1. Timing of cash flows: IRR does not consider the timing of cash flows, whereas NPV takes into account the time value of money by discounting future cash flows to their present value. This means that IRR may not accurately reflect the profitability of an investment over time, especially if the cash flows are unevenly distributed.

2. Scale of investment: IRR does not take into consideration the scale of the investment. For example, two projects with different initial investments but the same IRR may have significantly different NPVs. NPV considers the absolute value of the cash flows, which is useful for comparing projects of different sizes.

3. Reinvestment assumption: IRR assumes that any positive cash flows generated by the project will be reinvested at the project's IRR. However, this may not be realistic in practice. NPV, on the other hand, allows for different reinvestment rates, which can provide a more accurate assessment of the project's profitability.

4. Mutually exclusive projects: If a company has multiple investment options and needs to choose between them, IRR may lead to incorrect decisions. This is because IRR assumes that cash flows from one project can be reinvested at the same rate as the IRR of another project, which may not be feasible.
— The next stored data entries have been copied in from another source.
RPRD1B (regulation of nuclear pre-mRNA domain containing 1B)
Signalling relations curated in SPIKE. Organism: Homo sapiens.

- Interacts with: TUBGCP4 (Y2H) [PMID 16189514]
STT3B deficiency in N-glycan precursor biosynthesis
KEGG network element N00655, Homo sapiens
Type: Variant

[Definition]
G00007+Glc-P-Dol -- ALG6 >> ALG8 >> ALG10 >> STT3B*

[Steps]
1. G00007+Glc-P-Dol ((GlcNAc)2 (Man)9 (PP-Dol)1+Dolichyl beta-D-glucosyl phosphate) is processed by ALG6, then ALG8, then ALG10 (ALG10, ALG10B).
2. The mutant STT3B* fails to act on the product of ALG10.

[Variants]
  201595v1  STT3B deficiency

[Metabolites]
  G00007
  Dolichyl beta-D-glucosyl phosphate (C01246)

[Genes]
  ALG6; ALG6, alpha-1,3-glucosyltransferase (GeneID 29929)
  ALG8; ALG8, alpha-1,3-glucosyltransferase (GeneID 79053)
  ALG10; ALG10, alpha-1,2-glucosyltransferase (GeneID 84920)
  ALG10B; ALG10B, alpha-1,2-glucosyltransferase (GeneID 144245)
  STT3B; STT3B, catalytic subunit of the oligosaccharyltransferase complex (GeneID 201595)

[Network maps]
  N-Glycan biosynthesis (nt06015)

[Pathways]
  N-Glycan biosynthesis (hsa00510)

[Diseases]
  Congenital disorders of glycosylation type I (H00118)

[References]
  Shrimal S et al. Mutations in STT3A and STT3B cause two congenital disorders of glycosylation. Hum Mol Genet 22:4638-45 (2013) doi:10.1093/hmg/ddt312
BTN1A1: pathway-derived functional interactions
Reactome functional interaction network. Organism: Homo sapiens.

- BTN1A1 is functionally linked, without direction, to [same complex, shared input] PPL, XDH.
A compound

[Properties]
Formula: C14H16ClNO3
Exact mass: 281.0819
Mol weight: 281.7347

[Classification]
Pesticides > Pesticides > Fungicides > Amide fungicides

Name of this compound: Ofurace
KEGG compound C18800

[Cross-references]
CAS: 58810-48-3
PubChem: 124489474
ChEBI: 81969
MNXR180150: TR_met160_c_p

Reaction: aniline (MNXM741) [side 1] = aniline (MNXM741) [side 2]
Mass and charge balanced. Transport between compartments.
Compounds:
- aniline (MNXM741; chebi:17296), C6H7N, charge 0, SMILES NC1=CC=CC=C1

The same reaction in each source database:
- ModelSEED rxn32360 (TR_met160_c_p): Aniline [inside] = Aniline [outside]
- ModelSEED rxn32362 (TR_met160_c_m): Aniline [inside] = Aniline [outside]
Ortholog: serpin B5
KEGG ortholog K10139
Symbol: SERPINB5

Pathways:
  p53 signaling pathway (map04115)
  MicroRNAs in cancer (map05206)

Functional classification:
  KEGG Orthology (KO) > Brite Hierarchies > Protein families: metabolism > Peptidases and inhibitors
  Peptidases and inhibitors > Peptidase inhibitors > Family I4: serpin family

Genes in model organisms:
  Homo sapiens (human): SERPINB5
  Mus musculus (house mouse): Serpinb5
  Rattus norvegicus (rat): Serpinb5

Cross-references:
  GO: 0004867

References:
  Zou Z et al. Maspin, a serpin with tumor-suppressing activity in human mammary epithelial cells. Science 263:526-9 (1994) PMID:8290962
Organism: Homo sapiens

Regulation collected from pathway and interaction resources:
- AR (Androgen receptor) regulates transcription of [this gene product] [HTRIdb; PMID 20610535]
- FOXP3 (Forkhead box protein P3) regulates transcription of [this gene product] [HTRIdb; PMID 20554955]
- Binding partners, no direction known: CLOCK [HINT, HPRD, HuRI, IntAct, Lit-BM-17, SPIKE; PMID 11018023, 14701734, 33961781, 10864977, 32296183]; EPAS1 [HINT, HPRD, HuRI, SPIKE; PMID 11018023]; NPAS2 [HINT, HuRI, IntAct; PMID 33961781, 24722188, 32296183]

Intercellular roles and location: intracellular

Target: BMAL2
Identifier: Q8WYA1
Protein name: Basic helix-loop-helix ARNT-like protein 2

NPV, on the other hand, can help determine the best investment option by considering the absolute value of the cash flows.

In summary, while IRR is a useful tool for evaluating investment projects, it has limitations when compared to NPV. NPV takes into account the timing, scale, reinvestment assumptions, and allows for the comparison of mutually exclusive projects. Therefore, it is important for companies to consider both IRR and NPV when making investment decisions to ensure a comprehensive evaluation of the potential returns.